--- Available data Enclosed Below ---

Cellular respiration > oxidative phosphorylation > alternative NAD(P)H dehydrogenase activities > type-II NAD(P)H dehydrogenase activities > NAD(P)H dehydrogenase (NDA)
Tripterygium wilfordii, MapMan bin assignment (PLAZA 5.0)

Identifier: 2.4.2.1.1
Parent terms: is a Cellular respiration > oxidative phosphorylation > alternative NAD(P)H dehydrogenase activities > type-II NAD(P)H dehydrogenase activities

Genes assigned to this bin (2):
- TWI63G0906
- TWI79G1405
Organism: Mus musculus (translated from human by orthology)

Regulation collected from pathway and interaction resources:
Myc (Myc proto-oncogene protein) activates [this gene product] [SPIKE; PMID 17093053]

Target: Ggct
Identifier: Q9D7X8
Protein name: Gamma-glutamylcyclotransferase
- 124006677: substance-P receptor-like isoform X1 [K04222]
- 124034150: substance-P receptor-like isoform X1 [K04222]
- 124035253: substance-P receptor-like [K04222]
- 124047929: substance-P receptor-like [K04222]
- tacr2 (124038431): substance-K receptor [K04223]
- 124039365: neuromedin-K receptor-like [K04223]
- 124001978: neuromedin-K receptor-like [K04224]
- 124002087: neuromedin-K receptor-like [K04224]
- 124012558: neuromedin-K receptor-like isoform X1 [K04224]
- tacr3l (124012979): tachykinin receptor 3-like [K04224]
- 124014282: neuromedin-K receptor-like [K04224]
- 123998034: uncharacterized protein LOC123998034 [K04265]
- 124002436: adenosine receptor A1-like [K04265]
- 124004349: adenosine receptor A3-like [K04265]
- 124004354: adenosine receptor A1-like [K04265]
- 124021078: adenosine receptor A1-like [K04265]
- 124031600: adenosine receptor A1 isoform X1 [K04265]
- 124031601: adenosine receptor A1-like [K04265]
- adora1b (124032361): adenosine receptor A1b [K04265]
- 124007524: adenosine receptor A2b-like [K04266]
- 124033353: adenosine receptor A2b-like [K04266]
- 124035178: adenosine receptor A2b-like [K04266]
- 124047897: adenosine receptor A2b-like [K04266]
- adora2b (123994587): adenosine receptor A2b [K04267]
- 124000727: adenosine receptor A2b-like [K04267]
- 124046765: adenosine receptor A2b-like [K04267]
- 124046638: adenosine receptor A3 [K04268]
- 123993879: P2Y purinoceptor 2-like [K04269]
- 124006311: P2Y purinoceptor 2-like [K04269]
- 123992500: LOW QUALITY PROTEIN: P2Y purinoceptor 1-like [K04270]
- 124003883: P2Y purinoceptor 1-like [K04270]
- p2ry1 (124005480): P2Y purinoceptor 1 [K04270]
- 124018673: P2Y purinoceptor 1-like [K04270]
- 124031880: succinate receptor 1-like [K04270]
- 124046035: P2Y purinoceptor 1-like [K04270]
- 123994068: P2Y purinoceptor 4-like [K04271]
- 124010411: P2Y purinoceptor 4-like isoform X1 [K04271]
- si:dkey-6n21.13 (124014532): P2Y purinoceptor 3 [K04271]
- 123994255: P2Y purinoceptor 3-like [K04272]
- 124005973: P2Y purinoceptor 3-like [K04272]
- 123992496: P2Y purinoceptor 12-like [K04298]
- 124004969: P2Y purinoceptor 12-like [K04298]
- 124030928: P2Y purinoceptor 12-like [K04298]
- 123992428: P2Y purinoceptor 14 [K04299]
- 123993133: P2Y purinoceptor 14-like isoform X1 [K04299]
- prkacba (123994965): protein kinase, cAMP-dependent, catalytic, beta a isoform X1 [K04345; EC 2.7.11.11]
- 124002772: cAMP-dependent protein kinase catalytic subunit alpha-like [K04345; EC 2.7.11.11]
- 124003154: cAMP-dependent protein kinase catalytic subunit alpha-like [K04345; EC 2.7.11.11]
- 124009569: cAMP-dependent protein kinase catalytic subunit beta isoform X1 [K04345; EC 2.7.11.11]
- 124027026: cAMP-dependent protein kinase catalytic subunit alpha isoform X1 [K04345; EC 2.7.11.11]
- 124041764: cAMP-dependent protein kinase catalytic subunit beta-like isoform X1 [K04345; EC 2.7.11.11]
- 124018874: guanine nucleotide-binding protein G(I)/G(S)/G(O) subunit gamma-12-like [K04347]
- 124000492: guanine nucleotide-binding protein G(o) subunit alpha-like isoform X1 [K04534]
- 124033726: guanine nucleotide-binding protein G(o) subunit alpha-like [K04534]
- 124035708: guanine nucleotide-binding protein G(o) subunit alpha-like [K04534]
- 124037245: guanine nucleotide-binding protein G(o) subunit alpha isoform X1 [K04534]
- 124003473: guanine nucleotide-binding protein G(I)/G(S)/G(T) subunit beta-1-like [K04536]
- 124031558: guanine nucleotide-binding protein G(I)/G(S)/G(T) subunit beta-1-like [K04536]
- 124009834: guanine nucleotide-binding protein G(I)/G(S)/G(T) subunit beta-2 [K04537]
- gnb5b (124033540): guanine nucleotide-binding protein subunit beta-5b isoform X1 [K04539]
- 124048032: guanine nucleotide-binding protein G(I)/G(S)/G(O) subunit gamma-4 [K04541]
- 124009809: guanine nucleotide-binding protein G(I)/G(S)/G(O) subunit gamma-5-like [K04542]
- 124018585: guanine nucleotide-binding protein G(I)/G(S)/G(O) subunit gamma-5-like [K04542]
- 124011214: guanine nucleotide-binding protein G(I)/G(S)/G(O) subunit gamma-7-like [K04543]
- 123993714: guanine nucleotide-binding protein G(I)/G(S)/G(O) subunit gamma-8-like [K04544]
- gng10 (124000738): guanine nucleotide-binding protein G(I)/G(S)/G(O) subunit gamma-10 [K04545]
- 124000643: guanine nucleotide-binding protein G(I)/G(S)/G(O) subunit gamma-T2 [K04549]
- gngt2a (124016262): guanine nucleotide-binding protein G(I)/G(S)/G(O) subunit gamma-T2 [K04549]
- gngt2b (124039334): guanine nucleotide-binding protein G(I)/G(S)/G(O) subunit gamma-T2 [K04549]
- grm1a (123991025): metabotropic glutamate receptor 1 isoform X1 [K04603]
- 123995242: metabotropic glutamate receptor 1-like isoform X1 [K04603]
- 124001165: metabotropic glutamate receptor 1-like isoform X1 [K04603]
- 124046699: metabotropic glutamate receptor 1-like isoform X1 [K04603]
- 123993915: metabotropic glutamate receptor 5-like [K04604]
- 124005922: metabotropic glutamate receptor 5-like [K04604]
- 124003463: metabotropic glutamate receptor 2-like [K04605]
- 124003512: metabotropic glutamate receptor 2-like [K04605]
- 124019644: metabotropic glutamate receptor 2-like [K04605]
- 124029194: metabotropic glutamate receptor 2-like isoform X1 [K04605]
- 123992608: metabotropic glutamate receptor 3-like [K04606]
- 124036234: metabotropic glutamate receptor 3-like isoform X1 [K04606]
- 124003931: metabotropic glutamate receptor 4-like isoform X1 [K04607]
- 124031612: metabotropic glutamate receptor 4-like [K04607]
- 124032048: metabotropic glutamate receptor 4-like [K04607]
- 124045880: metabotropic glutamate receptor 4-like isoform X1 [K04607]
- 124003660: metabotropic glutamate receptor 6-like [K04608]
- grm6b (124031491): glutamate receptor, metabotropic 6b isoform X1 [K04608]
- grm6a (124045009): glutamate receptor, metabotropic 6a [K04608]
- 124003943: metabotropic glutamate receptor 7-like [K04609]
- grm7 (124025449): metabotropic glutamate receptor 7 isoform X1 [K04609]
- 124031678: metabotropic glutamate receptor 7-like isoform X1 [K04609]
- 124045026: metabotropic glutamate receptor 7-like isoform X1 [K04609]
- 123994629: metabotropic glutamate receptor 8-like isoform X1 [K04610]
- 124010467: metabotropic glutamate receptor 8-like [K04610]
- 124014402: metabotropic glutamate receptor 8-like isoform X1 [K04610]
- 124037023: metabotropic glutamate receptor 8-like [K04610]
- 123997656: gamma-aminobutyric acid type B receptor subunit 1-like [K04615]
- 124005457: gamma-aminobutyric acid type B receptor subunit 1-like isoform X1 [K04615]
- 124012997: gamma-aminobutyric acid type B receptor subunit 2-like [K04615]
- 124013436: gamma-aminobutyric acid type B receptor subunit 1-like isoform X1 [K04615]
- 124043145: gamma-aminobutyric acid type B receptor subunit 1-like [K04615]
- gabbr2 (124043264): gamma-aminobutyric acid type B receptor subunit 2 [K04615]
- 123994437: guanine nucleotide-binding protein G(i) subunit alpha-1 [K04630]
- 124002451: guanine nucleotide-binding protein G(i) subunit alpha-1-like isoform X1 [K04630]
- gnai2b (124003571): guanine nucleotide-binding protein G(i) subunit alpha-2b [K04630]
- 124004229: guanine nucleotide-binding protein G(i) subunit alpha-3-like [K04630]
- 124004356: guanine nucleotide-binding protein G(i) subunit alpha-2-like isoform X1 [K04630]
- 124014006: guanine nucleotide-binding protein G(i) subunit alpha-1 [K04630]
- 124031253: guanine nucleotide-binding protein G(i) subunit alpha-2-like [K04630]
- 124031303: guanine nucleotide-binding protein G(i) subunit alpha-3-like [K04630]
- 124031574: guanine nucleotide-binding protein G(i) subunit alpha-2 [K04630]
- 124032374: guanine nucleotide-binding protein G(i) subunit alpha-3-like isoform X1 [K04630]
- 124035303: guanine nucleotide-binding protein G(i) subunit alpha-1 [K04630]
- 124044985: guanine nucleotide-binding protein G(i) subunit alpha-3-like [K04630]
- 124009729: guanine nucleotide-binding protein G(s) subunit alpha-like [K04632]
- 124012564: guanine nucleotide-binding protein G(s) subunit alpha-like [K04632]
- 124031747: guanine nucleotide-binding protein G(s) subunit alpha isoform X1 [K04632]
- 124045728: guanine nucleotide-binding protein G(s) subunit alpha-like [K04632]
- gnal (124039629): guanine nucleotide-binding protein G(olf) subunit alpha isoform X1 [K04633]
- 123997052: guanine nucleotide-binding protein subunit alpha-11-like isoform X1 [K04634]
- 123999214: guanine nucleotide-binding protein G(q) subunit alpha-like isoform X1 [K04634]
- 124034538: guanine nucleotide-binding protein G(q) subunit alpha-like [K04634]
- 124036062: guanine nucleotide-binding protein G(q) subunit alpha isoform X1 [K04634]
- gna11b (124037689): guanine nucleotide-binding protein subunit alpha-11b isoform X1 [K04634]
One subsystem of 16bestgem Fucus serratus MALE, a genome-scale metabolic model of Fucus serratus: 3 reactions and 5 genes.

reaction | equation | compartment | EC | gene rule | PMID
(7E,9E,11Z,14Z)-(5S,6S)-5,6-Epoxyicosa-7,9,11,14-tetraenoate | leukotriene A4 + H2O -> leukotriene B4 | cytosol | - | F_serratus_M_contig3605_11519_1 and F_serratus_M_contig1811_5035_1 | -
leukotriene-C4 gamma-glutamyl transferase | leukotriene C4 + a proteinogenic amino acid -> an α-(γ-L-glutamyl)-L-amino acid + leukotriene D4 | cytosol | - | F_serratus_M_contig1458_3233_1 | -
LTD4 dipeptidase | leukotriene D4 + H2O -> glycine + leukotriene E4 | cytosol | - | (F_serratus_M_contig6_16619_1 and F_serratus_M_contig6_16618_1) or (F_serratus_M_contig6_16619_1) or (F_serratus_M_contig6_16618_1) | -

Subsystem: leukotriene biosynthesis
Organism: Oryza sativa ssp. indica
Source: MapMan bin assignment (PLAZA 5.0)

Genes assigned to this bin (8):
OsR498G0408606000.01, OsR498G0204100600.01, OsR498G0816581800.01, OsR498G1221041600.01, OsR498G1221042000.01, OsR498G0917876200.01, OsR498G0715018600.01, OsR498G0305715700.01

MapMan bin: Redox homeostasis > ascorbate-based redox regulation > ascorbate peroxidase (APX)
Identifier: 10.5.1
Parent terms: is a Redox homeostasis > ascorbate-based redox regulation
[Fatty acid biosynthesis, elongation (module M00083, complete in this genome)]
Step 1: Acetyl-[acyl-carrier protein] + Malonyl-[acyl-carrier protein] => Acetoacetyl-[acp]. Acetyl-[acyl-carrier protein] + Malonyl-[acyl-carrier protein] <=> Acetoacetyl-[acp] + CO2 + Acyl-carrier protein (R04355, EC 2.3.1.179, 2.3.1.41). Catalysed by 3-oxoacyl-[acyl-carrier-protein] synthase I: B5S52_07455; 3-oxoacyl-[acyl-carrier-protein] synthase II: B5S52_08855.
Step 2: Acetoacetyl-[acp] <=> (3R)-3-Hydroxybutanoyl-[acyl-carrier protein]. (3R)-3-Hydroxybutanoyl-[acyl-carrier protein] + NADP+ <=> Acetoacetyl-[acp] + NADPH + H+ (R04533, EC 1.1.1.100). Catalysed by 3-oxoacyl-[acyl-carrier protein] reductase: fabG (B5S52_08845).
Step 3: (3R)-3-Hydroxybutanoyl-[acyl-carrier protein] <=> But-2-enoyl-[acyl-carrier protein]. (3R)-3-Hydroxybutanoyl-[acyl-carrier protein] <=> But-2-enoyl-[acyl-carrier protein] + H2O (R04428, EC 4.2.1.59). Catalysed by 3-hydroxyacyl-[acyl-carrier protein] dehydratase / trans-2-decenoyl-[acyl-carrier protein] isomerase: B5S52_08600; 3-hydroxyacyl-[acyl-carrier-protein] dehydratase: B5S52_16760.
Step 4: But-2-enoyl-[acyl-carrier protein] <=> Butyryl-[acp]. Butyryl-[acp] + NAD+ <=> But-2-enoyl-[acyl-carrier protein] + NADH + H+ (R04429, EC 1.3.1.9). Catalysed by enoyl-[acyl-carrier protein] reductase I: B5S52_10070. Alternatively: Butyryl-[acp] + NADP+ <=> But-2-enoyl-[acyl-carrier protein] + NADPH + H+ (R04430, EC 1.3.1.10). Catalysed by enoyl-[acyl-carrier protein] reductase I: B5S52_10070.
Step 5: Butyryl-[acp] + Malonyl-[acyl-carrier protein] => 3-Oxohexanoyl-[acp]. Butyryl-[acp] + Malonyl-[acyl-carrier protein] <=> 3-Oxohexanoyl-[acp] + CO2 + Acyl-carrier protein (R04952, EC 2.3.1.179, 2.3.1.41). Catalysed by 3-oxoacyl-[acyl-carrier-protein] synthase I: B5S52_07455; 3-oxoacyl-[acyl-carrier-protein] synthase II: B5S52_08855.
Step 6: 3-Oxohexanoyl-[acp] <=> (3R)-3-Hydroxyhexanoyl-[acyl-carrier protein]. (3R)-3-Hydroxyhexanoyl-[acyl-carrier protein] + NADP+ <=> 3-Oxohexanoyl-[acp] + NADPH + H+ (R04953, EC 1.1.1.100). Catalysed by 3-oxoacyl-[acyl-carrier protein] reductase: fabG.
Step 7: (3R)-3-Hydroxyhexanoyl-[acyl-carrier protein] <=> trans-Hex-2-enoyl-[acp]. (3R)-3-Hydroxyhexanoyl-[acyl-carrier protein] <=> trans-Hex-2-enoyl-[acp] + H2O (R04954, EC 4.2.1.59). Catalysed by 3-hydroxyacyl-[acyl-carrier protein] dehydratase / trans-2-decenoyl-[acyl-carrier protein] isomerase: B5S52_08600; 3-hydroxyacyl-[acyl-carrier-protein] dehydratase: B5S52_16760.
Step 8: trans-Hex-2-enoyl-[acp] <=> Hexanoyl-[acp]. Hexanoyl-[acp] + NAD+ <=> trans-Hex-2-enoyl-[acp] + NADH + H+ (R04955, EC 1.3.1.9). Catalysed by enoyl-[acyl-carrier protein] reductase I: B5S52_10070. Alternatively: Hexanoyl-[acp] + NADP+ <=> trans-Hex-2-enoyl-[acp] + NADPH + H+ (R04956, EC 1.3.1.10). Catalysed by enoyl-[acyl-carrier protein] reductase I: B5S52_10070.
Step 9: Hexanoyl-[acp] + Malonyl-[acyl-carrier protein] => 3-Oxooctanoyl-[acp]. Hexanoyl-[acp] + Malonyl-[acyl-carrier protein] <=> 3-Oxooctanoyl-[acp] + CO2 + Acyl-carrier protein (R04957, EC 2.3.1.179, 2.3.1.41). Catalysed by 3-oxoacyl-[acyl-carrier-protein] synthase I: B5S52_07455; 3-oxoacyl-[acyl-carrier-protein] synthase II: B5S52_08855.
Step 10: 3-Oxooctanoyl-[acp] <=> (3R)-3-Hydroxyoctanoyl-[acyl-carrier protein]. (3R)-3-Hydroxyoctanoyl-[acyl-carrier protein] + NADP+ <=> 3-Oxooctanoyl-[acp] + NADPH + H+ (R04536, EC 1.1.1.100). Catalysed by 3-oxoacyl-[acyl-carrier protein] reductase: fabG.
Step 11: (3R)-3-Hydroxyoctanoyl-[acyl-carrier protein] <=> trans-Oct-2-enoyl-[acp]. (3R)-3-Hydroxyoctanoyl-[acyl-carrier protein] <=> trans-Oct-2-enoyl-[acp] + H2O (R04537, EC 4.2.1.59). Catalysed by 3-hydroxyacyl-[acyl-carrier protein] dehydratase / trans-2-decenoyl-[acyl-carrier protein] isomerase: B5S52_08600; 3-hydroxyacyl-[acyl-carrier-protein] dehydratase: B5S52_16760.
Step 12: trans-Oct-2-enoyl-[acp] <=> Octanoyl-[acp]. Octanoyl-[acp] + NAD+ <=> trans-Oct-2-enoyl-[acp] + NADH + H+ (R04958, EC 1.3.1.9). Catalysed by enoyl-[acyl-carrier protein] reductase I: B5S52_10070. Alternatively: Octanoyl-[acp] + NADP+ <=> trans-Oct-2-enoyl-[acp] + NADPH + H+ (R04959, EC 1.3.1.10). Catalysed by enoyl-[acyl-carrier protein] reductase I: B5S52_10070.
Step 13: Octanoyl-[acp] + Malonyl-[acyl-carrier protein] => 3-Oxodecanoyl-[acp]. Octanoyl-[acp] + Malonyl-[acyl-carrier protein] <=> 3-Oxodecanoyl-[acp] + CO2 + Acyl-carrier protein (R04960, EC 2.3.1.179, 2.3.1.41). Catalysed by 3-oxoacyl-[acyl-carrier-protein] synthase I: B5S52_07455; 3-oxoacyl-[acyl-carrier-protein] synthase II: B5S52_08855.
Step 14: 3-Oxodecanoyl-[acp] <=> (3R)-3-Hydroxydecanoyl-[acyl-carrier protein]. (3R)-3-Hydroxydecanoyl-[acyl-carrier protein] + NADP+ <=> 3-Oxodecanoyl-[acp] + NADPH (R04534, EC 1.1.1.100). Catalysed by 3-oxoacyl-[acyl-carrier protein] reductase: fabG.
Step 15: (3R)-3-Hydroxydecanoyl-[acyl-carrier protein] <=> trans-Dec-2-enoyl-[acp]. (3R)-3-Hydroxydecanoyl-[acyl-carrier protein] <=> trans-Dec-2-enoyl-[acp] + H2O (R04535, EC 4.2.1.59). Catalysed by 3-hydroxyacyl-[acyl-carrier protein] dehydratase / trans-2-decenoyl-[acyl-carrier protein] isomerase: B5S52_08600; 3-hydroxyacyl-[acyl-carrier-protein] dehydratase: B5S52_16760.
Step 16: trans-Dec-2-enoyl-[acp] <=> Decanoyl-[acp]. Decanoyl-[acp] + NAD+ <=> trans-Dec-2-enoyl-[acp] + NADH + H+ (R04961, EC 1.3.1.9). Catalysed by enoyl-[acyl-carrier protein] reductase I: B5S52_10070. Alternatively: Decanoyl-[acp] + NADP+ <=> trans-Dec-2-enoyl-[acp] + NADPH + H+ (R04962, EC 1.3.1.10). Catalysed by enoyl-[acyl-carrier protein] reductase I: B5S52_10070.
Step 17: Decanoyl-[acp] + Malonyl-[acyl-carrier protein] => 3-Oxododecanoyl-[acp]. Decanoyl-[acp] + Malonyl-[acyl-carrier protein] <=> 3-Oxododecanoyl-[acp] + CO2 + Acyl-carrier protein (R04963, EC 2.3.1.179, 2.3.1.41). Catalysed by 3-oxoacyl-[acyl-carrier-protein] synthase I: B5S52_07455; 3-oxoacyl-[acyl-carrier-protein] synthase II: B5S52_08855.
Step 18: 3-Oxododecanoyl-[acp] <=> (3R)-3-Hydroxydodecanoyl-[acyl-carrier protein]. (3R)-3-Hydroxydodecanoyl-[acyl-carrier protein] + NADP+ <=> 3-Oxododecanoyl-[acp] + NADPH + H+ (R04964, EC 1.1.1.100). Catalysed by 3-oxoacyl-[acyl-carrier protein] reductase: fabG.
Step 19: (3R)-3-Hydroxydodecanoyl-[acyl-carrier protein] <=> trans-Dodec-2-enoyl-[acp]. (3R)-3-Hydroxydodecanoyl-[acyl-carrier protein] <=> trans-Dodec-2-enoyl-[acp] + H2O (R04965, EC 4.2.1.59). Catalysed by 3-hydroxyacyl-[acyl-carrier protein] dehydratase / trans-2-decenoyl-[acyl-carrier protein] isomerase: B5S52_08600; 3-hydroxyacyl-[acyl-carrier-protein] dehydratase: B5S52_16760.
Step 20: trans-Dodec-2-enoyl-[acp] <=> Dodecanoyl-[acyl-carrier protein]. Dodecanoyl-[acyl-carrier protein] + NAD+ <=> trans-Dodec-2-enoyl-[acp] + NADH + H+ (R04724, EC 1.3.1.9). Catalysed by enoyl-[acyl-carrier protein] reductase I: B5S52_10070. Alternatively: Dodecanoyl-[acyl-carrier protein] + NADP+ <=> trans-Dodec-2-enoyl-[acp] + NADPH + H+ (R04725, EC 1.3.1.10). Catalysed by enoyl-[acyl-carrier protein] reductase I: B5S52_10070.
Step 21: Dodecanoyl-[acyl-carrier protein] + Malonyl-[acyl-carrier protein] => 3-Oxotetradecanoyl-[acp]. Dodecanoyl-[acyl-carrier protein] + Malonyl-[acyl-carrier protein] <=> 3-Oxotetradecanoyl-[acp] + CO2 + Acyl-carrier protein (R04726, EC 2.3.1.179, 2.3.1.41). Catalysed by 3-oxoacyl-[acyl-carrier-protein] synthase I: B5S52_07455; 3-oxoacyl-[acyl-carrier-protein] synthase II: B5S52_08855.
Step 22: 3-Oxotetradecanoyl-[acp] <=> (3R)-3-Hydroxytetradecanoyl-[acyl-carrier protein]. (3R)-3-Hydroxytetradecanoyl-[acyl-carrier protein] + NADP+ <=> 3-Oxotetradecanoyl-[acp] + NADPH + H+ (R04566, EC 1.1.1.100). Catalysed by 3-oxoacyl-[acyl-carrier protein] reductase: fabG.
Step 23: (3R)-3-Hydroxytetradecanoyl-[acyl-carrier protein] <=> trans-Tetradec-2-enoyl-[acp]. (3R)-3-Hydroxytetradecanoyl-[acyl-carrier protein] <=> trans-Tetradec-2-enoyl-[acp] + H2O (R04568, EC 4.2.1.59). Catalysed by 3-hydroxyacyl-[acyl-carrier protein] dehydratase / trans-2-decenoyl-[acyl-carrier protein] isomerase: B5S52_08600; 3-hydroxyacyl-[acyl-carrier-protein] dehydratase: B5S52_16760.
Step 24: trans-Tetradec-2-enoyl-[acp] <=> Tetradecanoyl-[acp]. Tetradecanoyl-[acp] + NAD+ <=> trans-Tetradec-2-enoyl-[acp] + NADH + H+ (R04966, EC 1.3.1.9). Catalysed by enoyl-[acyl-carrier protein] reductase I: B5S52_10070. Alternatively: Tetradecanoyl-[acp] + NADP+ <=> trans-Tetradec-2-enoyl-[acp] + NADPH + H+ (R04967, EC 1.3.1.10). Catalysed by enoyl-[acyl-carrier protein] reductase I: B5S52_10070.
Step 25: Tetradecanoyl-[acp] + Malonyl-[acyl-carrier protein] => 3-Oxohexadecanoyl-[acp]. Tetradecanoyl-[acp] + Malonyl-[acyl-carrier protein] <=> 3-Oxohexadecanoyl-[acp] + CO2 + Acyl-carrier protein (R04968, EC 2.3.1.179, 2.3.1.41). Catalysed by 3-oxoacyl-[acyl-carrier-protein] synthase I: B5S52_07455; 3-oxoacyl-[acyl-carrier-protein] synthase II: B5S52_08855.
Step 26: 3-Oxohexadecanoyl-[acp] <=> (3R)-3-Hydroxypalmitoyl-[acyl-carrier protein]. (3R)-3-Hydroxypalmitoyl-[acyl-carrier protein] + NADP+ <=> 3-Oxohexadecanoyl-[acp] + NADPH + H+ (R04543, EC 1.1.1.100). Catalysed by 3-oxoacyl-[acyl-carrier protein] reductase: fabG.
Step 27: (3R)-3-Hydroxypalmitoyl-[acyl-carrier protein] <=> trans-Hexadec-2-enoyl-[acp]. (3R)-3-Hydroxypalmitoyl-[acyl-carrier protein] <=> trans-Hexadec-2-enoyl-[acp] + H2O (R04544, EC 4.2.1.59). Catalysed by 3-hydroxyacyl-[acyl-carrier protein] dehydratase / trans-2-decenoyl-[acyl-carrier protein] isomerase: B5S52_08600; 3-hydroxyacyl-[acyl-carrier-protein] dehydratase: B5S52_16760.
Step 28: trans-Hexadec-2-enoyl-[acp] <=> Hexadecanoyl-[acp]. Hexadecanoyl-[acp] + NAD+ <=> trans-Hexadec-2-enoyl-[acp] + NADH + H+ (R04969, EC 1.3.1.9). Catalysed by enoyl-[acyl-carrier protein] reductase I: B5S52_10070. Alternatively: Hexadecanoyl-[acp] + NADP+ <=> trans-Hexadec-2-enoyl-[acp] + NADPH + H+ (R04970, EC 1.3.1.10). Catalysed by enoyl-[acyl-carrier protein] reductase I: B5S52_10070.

--- End of Enclosed Available data ---

What you are asked to do: The lines to copy are those in the listing that contain the word "PMID".

Solution below:
Myc (Myc proto-oncogene protein) activates [this gene product] [SPIKE; PMID 17093053]
reaction | equation | compartment | EC | gene rule | PMID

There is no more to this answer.